> YOUR INSTRUCTIONS
From the records below, transcribe exactly the lines that begin at the line with "H [extracellular] + Uridine" and end at the line with "Genes: GAP1 or AGP1 or BAP3", both included.

(Items from a data source)
————————

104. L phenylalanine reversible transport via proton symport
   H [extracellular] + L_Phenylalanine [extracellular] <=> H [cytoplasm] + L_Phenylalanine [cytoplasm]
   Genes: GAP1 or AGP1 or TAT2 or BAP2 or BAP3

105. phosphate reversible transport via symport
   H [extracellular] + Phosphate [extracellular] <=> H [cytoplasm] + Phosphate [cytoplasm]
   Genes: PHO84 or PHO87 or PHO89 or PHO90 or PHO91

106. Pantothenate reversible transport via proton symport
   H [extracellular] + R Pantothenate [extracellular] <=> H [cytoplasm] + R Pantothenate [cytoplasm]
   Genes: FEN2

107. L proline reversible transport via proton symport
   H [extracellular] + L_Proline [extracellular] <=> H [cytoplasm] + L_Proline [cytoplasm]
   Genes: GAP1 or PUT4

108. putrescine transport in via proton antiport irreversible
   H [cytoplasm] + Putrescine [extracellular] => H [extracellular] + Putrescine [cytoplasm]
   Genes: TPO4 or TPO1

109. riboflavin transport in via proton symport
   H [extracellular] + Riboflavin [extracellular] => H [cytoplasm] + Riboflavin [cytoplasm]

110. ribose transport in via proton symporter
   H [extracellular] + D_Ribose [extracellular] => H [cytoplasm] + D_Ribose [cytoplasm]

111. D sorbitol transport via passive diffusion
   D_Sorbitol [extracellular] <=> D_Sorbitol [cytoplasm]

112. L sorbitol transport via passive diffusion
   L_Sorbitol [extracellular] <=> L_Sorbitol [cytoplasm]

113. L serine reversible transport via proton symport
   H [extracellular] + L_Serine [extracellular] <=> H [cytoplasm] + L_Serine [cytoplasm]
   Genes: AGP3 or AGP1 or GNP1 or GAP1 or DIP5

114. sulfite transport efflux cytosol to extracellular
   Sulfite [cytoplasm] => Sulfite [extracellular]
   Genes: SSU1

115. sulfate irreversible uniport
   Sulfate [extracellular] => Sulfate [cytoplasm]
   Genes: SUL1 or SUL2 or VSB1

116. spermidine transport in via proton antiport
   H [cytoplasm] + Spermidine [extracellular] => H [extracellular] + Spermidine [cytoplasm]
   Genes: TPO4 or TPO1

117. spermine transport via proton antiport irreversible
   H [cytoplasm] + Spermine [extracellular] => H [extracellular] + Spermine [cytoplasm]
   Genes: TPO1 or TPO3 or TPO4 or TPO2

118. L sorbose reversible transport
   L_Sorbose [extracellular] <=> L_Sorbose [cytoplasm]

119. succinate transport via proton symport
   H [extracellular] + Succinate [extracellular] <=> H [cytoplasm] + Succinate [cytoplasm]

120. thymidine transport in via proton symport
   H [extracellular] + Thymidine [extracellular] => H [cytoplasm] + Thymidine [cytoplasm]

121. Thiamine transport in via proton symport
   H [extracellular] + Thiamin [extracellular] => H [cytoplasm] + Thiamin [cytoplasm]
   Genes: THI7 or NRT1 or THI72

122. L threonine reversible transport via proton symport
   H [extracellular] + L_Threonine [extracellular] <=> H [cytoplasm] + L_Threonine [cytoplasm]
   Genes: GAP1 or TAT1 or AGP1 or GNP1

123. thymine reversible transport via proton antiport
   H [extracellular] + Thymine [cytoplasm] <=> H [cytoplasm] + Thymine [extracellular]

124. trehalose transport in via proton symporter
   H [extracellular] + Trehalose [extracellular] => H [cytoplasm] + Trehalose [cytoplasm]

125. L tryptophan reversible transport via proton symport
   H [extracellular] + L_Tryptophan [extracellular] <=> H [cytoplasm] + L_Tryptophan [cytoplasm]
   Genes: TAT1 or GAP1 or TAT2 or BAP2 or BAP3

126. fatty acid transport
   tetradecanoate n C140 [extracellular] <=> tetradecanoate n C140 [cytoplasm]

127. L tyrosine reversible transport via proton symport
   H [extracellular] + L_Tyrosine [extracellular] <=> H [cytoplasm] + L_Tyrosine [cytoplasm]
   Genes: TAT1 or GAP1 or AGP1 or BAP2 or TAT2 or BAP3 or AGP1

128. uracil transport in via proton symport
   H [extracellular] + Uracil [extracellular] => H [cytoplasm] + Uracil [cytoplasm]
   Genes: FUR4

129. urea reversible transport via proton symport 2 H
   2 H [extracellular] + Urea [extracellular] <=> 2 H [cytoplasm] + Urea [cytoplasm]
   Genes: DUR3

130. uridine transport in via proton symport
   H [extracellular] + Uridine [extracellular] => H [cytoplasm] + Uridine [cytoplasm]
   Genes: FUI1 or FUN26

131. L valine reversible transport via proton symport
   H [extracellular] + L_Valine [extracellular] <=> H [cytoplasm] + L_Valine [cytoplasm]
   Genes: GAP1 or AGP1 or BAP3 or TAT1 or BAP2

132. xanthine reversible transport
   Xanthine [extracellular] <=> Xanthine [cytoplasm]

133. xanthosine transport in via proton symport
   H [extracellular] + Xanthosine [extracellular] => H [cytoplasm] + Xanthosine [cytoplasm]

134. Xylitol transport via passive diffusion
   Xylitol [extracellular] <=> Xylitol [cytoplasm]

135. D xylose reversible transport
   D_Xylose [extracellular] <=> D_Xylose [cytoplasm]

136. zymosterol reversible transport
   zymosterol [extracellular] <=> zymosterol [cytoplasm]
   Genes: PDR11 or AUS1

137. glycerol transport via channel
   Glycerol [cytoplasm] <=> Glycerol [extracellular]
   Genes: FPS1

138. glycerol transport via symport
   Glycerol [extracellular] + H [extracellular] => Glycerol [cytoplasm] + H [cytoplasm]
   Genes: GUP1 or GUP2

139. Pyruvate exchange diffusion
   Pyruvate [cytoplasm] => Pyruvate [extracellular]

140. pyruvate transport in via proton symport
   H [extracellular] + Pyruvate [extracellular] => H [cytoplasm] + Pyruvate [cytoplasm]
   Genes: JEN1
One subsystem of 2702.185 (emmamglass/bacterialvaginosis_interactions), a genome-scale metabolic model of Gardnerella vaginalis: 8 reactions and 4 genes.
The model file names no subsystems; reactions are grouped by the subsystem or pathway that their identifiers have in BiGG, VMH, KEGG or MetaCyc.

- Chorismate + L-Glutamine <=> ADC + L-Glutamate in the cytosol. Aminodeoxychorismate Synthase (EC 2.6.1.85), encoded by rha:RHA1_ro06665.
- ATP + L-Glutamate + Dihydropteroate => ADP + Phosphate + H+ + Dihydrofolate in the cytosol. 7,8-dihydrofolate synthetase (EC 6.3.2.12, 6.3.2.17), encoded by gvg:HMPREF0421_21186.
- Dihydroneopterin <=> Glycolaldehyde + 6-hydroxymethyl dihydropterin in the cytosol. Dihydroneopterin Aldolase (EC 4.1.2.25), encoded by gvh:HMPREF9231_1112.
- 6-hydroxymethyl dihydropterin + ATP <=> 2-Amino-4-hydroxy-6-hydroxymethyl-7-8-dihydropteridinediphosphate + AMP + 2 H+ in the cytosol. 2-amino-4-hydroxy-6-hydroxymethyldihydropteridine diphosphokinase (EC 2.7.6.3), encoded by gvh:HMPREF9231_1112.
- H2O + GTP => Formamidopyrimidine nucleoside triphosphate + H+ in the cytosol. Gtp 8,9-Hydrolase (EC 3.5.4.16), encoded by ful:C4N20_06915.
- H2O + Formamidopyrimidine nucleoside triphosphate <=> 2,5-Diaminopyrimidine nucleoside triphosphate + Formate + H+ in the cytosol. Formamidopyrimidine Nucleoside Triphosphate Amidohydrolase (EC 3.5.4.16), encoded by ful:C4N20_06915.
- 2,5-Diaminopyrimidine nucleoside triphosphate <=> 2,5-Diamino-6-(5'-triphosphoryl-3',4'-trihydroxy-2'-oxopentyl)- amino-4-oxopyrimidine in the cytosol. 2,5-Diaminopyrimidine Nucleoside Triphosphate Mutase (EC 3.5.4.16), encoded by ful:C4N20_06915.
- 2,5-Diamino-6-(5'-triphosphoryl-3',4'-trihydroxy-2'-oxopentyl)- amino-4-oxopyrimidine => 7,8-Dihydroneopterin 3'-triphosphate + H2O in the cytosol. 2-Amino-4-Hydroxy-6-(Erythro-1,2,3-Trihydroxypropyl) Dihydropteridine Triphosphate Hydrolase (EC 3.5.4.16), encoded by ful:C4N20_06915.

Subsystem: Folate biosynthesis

————————

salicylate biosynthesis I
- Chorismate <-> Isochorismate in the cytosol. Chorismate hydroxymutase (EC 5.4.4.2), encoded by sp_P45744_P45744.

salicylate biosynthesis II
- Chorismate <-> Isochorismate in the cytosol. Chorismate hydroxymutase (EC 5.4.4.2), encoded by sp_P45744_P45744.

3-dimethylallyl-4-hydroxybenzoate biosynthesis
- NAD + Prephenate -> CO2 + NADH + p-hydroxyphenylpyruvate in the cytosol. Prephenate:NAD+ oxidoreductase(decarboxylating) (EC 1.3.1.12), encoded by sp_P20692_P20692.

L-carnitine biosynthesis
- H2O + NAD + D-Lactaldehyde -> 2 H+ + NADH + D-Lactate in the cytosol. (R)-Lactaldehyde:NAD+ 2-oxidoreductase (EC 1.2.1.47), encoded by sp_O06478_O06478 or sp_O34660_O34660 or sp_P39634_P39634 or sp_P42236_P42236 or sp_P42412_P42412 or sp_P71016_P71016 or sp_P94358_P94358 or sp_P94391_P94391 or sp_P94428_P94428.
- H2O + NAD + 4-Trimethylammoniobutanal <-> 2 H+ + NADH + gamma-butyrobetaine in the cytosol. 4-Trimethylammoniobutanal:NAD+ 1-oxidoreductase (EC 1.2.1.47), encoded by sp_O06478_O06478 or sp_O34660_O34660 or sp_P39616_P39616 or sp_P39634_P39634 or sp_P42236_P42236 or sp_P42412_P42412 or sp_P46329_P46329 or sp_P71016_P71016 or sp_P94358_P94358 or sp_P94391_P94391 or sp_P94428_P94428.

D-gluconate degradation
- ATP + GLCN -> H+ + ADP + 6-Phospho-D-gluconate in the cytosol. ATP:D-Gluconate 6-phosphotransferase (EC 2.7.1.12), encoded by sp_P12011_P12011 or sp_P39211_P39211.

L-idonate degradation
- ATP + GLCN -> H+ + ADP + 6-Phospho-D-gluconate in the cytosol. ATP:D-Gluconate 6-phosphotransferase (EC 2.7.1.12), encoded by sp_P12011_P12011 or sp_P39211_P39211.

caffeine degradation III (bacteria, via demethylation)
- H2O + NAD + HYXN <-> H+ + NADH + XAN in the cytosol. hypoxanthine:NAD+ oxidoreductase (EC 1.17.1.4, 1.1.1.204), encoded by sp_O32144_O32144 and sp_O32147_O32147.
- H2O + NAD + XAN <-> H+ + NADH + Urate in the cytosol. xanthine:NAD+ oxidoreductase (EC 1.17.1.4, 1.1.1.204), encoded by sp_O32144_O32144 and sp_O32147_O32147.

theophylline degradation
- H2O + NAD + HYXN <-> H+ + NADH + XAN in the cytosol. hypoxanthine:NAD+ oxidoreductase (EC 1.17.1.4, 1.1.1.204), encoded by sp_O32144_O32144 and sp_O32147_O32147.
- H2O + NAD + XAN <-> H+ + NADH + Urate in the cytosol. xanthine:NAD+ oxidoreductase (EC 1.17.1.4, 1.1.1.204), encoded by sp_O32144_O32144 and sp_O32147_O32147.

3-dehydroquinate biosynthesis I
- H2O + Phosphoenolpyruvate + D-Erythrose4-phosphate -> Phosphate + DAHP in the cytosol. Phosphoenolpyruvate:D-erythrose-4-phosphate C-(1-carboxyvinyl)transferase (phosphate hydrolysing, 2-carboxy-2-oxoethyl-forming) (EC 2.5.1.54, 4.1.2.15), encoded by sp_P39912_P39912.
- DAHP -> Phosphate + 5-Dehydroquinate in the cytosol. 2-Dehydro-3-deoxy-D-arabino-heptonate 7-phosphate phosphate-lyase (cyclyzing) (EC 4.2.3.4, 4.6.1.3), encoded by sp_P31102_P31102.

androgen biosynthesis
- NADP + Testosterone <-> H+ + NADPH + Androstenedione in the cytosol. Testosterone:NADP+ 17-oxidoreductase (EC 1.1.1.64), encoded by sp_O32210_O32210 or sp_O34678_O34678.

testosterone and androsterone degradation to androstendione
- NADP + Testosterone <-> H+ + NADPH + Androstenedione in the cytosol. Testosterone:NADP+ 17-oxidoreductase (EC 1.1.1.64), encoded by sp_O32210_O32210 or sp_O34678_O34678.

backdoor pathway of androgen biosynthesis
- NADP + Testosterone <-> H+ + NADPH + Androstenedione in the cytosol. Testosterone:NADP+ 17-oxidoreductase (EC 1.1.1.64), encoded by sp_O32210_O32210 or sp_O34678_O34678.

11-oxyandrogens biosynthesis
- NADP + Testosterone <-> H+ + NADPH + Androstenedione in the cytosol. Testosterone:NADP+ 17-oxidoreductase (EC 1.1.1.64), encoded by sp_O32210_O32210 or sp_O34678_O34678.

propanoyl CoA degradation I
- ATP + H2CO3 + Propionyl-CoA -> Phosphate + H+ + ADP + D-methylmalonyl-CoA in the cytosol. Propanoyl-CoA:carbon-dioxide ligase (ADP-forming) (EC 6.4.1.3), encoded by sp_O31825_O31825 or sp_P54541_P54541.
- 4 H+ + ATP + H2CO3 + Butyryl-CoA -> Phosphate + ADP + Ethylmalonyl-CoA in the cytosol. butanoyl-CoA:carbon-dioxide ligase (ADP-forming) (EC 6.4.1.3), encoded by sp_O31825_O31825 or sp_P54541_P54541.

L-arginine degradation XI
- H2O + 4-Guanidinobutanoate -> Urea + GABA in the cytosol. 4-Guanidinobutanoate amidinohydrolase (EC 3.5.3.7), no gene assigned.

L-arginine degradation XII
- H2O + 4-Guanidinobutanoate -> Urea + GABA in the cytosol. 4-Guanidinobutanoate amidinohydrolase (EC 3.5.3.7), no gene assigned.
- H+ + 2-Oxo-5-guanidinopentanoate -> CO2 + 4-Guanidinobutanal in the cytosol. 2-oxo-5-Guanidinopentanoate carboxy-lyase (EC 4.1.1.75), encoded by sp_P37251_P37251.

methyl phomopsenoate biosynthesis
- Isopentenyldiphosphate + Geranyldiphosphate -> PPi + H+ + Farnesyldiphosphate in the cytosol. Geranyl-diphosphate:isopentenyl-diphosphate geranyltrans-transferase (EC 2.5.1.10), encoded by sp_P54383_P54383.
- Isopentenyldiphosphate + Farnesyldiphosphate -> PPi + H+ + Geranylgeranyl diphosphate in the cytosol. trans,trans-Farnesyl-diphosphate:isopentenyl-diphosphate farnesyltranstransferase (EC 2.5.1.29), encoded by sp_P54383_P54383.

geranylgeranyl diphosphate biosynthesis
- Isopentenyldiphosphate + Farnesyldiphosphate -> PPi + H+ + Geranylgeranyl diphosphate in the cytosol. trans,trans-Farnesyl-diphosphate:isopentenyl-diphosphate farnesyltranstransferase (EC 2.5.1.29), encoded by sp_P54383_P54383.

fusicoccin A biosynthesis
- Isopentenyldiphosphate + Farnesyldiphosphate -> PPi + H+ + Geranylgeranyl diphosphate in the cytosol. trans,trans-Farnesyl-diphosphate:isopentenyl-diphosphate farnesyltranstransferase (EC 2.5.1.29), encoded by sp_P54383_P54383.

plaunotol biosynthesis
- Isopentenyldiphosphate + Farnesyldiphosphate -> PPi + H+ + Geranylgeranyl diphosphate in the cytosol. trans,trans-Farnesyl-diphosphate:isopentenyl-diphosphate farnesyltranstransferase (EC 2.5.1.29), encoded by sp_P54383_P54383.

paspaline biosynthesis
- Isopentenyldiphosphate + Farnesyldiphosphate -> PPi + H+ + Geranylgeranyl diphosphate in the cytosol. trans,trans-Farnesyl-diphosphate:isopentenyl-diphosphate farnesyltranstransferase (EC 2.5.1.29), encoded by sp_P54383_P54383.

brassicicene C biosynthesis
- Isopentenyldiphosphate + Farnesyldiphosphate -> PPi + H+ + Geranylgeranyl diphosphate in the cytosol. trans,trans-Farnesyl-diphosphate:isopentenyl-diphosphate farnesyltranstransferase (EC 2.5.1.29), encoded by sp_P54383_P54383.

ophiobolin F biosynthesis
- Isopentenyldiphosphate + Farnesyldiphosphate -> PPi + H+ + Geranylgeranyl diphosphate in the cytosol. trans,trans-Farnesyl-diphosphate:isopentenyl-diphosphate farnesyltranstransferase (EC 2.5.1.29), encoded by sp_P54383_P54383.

————————

> RESPONSE TO THIS EXERCISE
   H [extracellular] + Uridine [extracellular] => H [cytoplasm] + Uridine [cytoplasm]
   Genes: FUI1 or FUN26

131. L valine reversible transport via proton symport
   H [extracellular] + L_Valine [extracellular] <=> H [cytoplasm] + L_Valine [cytoplasm]
   Genes: GAP1 or AGP1 or BAP3 or TAT1 or BAP2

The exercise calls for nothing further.